= Beginning of Section =

NAD Phosphorylation and Dephosphorylation (SMP0359787)

Organism: Brevundimonas diminuta 470-4
Category: Metabolite Pathway / Metabolic
Propagated by homology from SMP0002093

Summary:
NAD kinase is required for converting NAD to NADP in various organisms such as groups of archaea, eubacteria and eukaryotes. For example, NAD kinase has shown its important role for the growth in Salmonella enterica and the importance in E.coli. NADP can be converted back to NAD via facilitation of alkaline phosphatase with water (hydroxylation).
65. SLIME reaction
   [GL0301] TG(18:2(9Z,12Z)/16:3(7Z,10Z,13Z)/16:3(7Z,10Z,13Z)) [plastoglobuli] → 2 FA 16:3(7Z,10Z,13Z) chain [chloroplast] + FA 18:2(9Z,12Z) chain [chloroplast] + TG backbone [chloroplast]

66. SLIME reaction
   [GL0301] TG(18:3(9Z,12Z,15Z)/16:3(7Z,10Z,13Z)/16:3(7Z,10Z,13Z)) [plastoglobuli] → 2 FA 16:3(7Z,10Z,13Z) chain [chloroplast] + FA 18:3(9Z,12Z,15Z) chain [chloroplast] + TG backbone [chloroplast]

67. SLIME reaction
   [GL0301] TG(18:1(9Z)/16:0/18:0) [plastoglobuli] → FA 16:0 chain [chloroplast] + FA 18:0 chain [chloroplast] + FA 18:1(9Z) chain [chloroplast] + TG backbone [chloroplast]

68. SLIME reaction
   [GL0301] TG(18:1(9Z)/16:1(7Z)/18:0) [plastoglobuli] → FA 16:1(7Z) chain [chloroplast] + FA 18:0 chain [chloroplast] + FA 18:1(9Z) chain [chloroplast] + TG backbone [chloroplast]

69. SLIME reaction
   [GL0301] TG(18:1(9Z)/16:0/18:1(9Z)) [plastoglobuli] → FA 16:0 chain [chloroplast] + 2 FA 18:1(9Z) chain [chloroplast] + TG backbone [chloroplast]

70. SLIME reaction
   [GL0301] TG(16:0_18:1(9Z)_18:2(9Z,12Z)) [plastoglobuli] → FA 16:0 chain [chloroplast] + FA 18:1(9Z) chain [chloroplast] + FA 18:2(9Z,12Z) chain [chloroplast] + TG backbone [chloroplast]

71. SLIME reaction
   [GL0301] TG(16:0/18:3(9Z,12Z,15Z)/18:0) [plastoglobuli] → FA 16:0 chain [chloroplast] + FA 18:0 chain [chloroplast] + FA 18:3(9Z,12Z,15Z) chain [chloroplast] + TG backbone [chloroplast]

72. SLIME reaction
   [GL0301] TG(18:1(9Z)/16:2(7Z,10Z)/18:0) [plastoglobuli] → FA 16:2(7Z,10Z) chain [chloroplast] + FA 18:0 chain [chloroplast] + FA 18:1(9Z) chain [chloroplast] + TG backbone [chloroplast]

73. SLIME reaction
   [GL0301] TG(18:2(9Z,12Z)/16:1(7Z)/18:0) [plastoglobuli] → FA 16:1(7Z) chain [chloroplast] + FA 18:0 chain [chloroplast] + FA 18:2(9Z,12Z) chain [chloroplast] + TG backbone [chloroplast]

74. SLIME reaction
   [GL0301] TG(18:1(9Z)/16:1(7Z)/18:1(9Z)) [plastoglobuli] → FA 16:1(7Z) chain [chloroplast] + 2 FA 18:1(9Z) chain [chloroplast] + TG backbone [chloroplast]

75. SLIME reaction
   [GL0301] TG(18:2(9Z,12Z)/18:2(9Z,12Z)/16:0) [plastoglobuli] → FA 16:0 chain [chloroplast] + 2 FA 18:2(9Z,12Z) chain [chloroplast] + TG backbone [chloroplast]

76. SLIME reaction
   [GL0301] TG(16:1(7Z)_18:1(9Z)_18:2(9Z,12Z)) [plastoglobuli] → FA 16:1(7Z) chain [chloroplast] + FA 18:1(9Z) chain [chloroplast] + FA 18:2(9Z,12Z) chain [chloroplast] + TG backbone [chloroplast]

77. SLIME reaction
   [GL0301] TG(18:2(9Z,12Z)/16:2(7Z,10Z)/18:0) [plastoglobuli] → FA 16:2(7Z,10Z) chain [chloroplast] + FA 18:0 chain [chloroplast] + FA 18:2(9Z,12Z) chain [chloroplast] + TG backbone [chloroplast]

78. SLIME reaction
   [GL0301] TG(16:0_18:1(9Z)_18:3(9Z,12Z,15Z)) [plastoglobuli] → FA 16:0 chain [chloroplast] + FA 18:1(9Z) chain [chloroplast] + FA 18:3(9Z,12Z,15Z) chain [chloroplast] + TG backbone [chloroplast]

79. SLIME reaction
   [GL0301] TG(18:1(9Z)/16:2(7Z,10Z)/18:1(9Z)) [plastoglobuli] → FA 16:2(7Z,10Z) chain [chloroplast] + 2 FA 18:1(9Z) chain [chloroplast] + TG backbone [chloroplast]

80. SLIME reaction
   [GL0301] TG(16:0_18:2(9Z,12Z)_18:3(9Z,12Z,15Z)) [plastoglobuli] → FA 16:0 chain [chloroplast] + FA 18:2(9Z,12Z) chain [chloroplast] + FA 18:3(9Z,12Z,15Z) chain [chloroplast] + TG backbone [chloroplast]

81. SLIME reaction
   [GL0301] TG(16:1(7Z)_18:2(9Z,12Z)_18:2(9Z,12Z)) [plastoglobuli] → FA 16:1(7Z) chain [chloroplast] + 2 FA 18:2(9Z,12Z) chain [chloroplast] + TG backbone [chloroplast]

82. SLIME reaction
   [GL0301] TG(16:2(7Z,10Z)_18:1(9Z)_18:2(9Z,12Z)) [plastoglobuli] → FA 16:2(7Z,10Z) chain [chloroplast] + FA 18:1(9Z) chain [chloroplast] + FA 18:2(9Z,12Z) chain [chloroplast] + TG backbone [chloroplast]

83. SLIME reaction
   [GL0301] TG(18:2(9Z,12Z)/16:3(7Z,10Z,13Z)/18:0) [plastoglobuli] → FA 16:3(7Z,10Z,13Z) chain [chloroplast] + FA 18:0 chain [chloroplast] + FA 18:2(9Z,12Z) chain [chloroplast] + TG backbone [chloroplast]

84. SLIME reaction
   [GL0301] TG(18:3(9Z,12Z,15Z)/16:2(7Z,10Z)/18:0) [plastoglobuli] → FA 16:2(7Z,10Z) chain [chloroplast] + FA 18:0 chain [chloroplast] + FA 18:3(9Z,12Z,15Z) chain [chloroplast] + TG backbone [chloroplast]

85. SLIME reaction
   [GL0301] TG(18:1(9Z)/16:1(7Z)/18:3(9Z,12Z,15Z)) [plastoglobuli] → FA 16:1(7Z) chain [chloroplast] + FA 18:1(9Z) chain [chloroplast] + FA 18:3(9Z,12Z,15Z) chain [chloroplast] + TG backbone [chloroplast]

86. SLIME reaction
   [GL0301] TG(16:0_18:3(9Z,12Z,15Z)_18:3(9Z,12Z,15Z)) [plastoglobuli] → FA 16:0 chain [chloroplast] + 2 FA 18:3(9Z,12Z,15Z) chain [chloroplast] + TG backbone [chloroplast]

87. SLIME reaction
   [GL0301] TG(16:1(7Z)_18:2(9Z,12Z)_18:3(9Z,12Z,15Z)) [plastoglobuli] → FA 16:1(7Z) chain [chloroplast] + FA 18:2(9Z,12Z) chain [chloroplast] + FA 18:3(9Z,12Z,15Z) chain [chloroplast] + TG backbone [chloroplast]

88. SLIME reaction
   [GL0301] TG(16:2(7Z,10Z)_18:2(9Z,12Z)_18:2(9Z,12Z)) [plastoglobuli] → FA 16:2(7Z,10Z) chain [chloroplast] + 2 FA 18:2(9Z,12Z) chain [chloroplast] + TG backbone [chloroplast]

89. SLIME reaction
   [GL0301] TG(16:3(7Z,10Z,13Z)_18:1(9Z)_18:2(9Z,12Z)) [plastoglobuli] → FA 16:3(7Z,10Z,13Z) chain [chloroplast] + FA 18:1(9Z) chain [chloroplast] + FA 18:2(9Z,12Z) chain [chloroplast] + TG backbone [chloroplast]

90. SLIME reaction
   [GL0301] TG(18:3(9Z,12Z,15Z)/16:3(7Z,10Z,13Z)/18:0) [plastoglobuli] → FA 16:3(7Z,10Z,13Z) chain [chloroplast] + FA 18:0 chain [chloroplast] + FA 18:3(9Z,12Z,15Z) chain [chloroplast] + TG backbone [chloroplast]

91. SLIME reaction
   [GL0301] TG(16:2(7Z,10Z)_18:1(9Z)_18:3(9Z,12Z,15Z)) [plastoglobuli] → FA 16:2(7Z,10Z) chain [chloroplast] + FA 18:1(9Z) chain [chloroplast] + FA 18:3(9Z,12Z,15Z) chain [chloroplast] + TG backbone [chloroplast]

92. SLIME reaction
   [GL0301] TG(18:3(9Z,12Z,15Z)/18:3(9Z,12Z,15Z)/16:1(7Z)) [plastoglobuli] → FA 16:1(7Z) chain [chloroplast] + 2 FA 18:3(9Z,12Z,15Z) chain [chloroplast] + TG backbone [chloroplast]

93. SLIME reaction
   [GL0301] TG(16:2(7Z,10Z)_18:2(9Z,12Z)_18:3(9Z,12Z,15Z)) [plastoglobuli] → FA 16:2(7Z,10Z) chain [chloroplast] + FA 18:2(9Z,12Z) chain [chloroplast] + FA 18:3(9Z,12Z,15Z) chain [chloroplast] + TG backbone [chloroplast]

94. SLIME reaction
   [GL0301] TG(16:3(7Z,10Z,13Z)_18:2(9Z,12Z)_18:2(9Z,12Z)) [plastoglobuli] → FA 16:3(7Z,10Z,13Z) chain [chloroplast] + 2 FA 18:2(9Z,12Z) chain [chloroplast] + TG backbone [chloroplast]

95. SLIME reaction
   [GL0301] TG(18:3(9Z,12Z,15Z)/16:3(7Z,10Z,13Z)/18:1(9Z)) [plastoglobuli] → FA 16:3(7Z,10Z,13Z) chain [chloroplast] + FA 18:1(9Z) chain [chloroplast] + FA 18:3(9Z,12Z,15Z) chain [chloroplast] + TG backbone [chloroplast]

96. SLIME reaction
   [GL0301] TG(16:2(7Z,10Z)_18:3(9Z,12Z,15Z)_18:3(9Z,12Z,15Z)) [plastoglobuli] → FA 16:2(7Z,10Z) chain [chloroplast] + 2 FA 18:3(9Z,12Z,15Z) chain [chloroplast] + TG backbone [chloroplast]

97. SLIME reaction
   [GL0301] TG(16:3(7Z,10Z,13Z)_18:2(9Z,12Z)_18:3(9Z,12Z,15Z)) [plastoglobuli] → FA 16:3(7Z,10Z,13Z) chain [chloroplast] + FA 18:2(9Z,12Z) chain [chloroplast] + FA 18:3(9Z,12Z,15Z) chain [chloroplast] + TG backbone [chloroplast]

98. SLIME reaction
   [GL0301] TG(16:3(7Z,10Z,13Z)_18:3(9Z,12Z,15Z)_18:3(9Z,12Z,15Z)) [plastoglobuli] → FA 16:3(7Z,10Z,13Z) chain [chloroplast] + 2 FA 18:3(9Z,12Z,15Z) chain [chloroplast] + TG backbone [chloroplast]

Subsystem: SLIME pseudo reaction
One subsystem of Path2Models BMID000000142216, a genome-scale metabolic model of Streptomyces davawensis JCM 4913: 1 reaction and 1 gene.
The model assigns no subsystems; reactions are grouped by the KEGG pathway of their KEGG reaction. Arrows are two-way because the pipeline did not curate directions.

1. delta2-isopentenyl-diphosphate:tRNA isopentenyltransferase, EC 2.5.1.75, 2.5.1.8
   Dimethylallyl diphosphate + polynucleotide <-> diphosphate(3-) + tRNA containing 6-isopentenyladenosine  (intracellular)
   Genes: BN159_2657

Subsystem: Zeatin biosynthesis
One subsystem of AGORA2 Staphylococcus aureus M0340, a genome-scale metabolic model of Staphylococcus aureus M0340, version 2.01: 10 reactions and 5 genes.

1. DCMP Deaminase, EC 3.5.4.12
   dCMP + H2O + H+ ⇌ dUMP + Ammonium  (cytosol)
   Genes: SYQ_RS15580

2. 5-Nucleotidase (dUMP), EC 3.1.3.5, 3.1.3.89
   dUMP + H2O → Deoxyuridine + phosphate  (cytosol)
   Genes: SYQ_RS18460 or SYQ_RS07070

3. 5-Nucleotidase (UMP), EC 3.1.3.5
   H2O + UMP → phosphate + Uridine  (cytosol)
   Genes: SYQ_RS07070 or SYQ_RS18460

4. Pyrimidine-Nucleoside Phosphorylase (Uracil), EC 2.4.2.2, 2.4.2.3
   phosphate + Uridine ⇌ alpha-D-Ribose 1-phosphate + uracil  (cytosol)
   Genes: SYQ_RS03730

5. pyrimidine nucleoside phosphorylase cytosine, EC 2.4.2.2
   cytosine + alpha-D-Ribose 1-phosphate ⇌ Cytidine + phosphate  (cytosol)
   Genes: SYQ_RS03730

6. Cytidine Deaminase, EC 3.5.4.5
   Cytidine + H2O + H+ → Ammonium + Uridine  (cytosol)
   Genes: SYQ_RS15475

7. 5-Nucleotidase (dCMP), EC 3.1.3.5, 3.1.3.89
   dCMP + H2O → Deoxycytidine + phosphate  (cytosol)
   Genes: SYQ_RS18460 or SYQ_RS07070

8. Deoxycytidine Deaminase, EC 3.5.4.5
   Deoxycytidine + H2O + H+ → Deoxyuridine + Ammonium  (cytosol)
   Genes: SYQ_RS15475

9. 5-Nucleotidase (CMP), EC 3.1.3.5, 3.1.3.91
   CMP + H2O → Cytidine + phosphate  (cytosol)
   Genes: SYQ_RS07070 or SYQ_RS18460

10. 5-Nucleotidase (dTMP), EC 3.1.3.35, 3.1.3.5, 3.1.3.89
   dTMP + H2O → phosphate + Thymidine  (cytosol)
   Genes: SYQ_RS07070 or SYQ_RS18460

Genes: SYQ_RS15475, SYQ_RS15580, SYQ_RS18460, SYQ_RS07070, SYQ_RS03730

Subsystem: Pyrimidine catabolism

= End of Section =

Find where the line with "[GL0301] TG(16:0/18:3(9Z,12Z,15Z)/18:0) [plastoglobuli]" sits in the material above, then copy exactly from it through the line with "73. SLIME reaction". Add no other line.

**Answer:**
   [GL0301] TG(16:0/18:3(9Z,12Z,15Z)/18:0) [plastoglobuli] → FA 16:0 chain [chloroplast] + FA 18:0 chain [chloroplast] + FA 18:3(9Z,12Z,15Z) chain [chloroplast] + TG backbone [chloroplast]

72. SLIME reaction
   [GL0301] TG(18:1(9Z)/16:2(7Z,10Z)/18:0) [plastoglobuli] → FA 16:2(7Z,10Z) chain [chloroplast] + FA 18:0 chain [chloroplast] + FA 18:1(9Z) chain [chloroplast] + TG backbone [chloroplast]

73. SLIME reaction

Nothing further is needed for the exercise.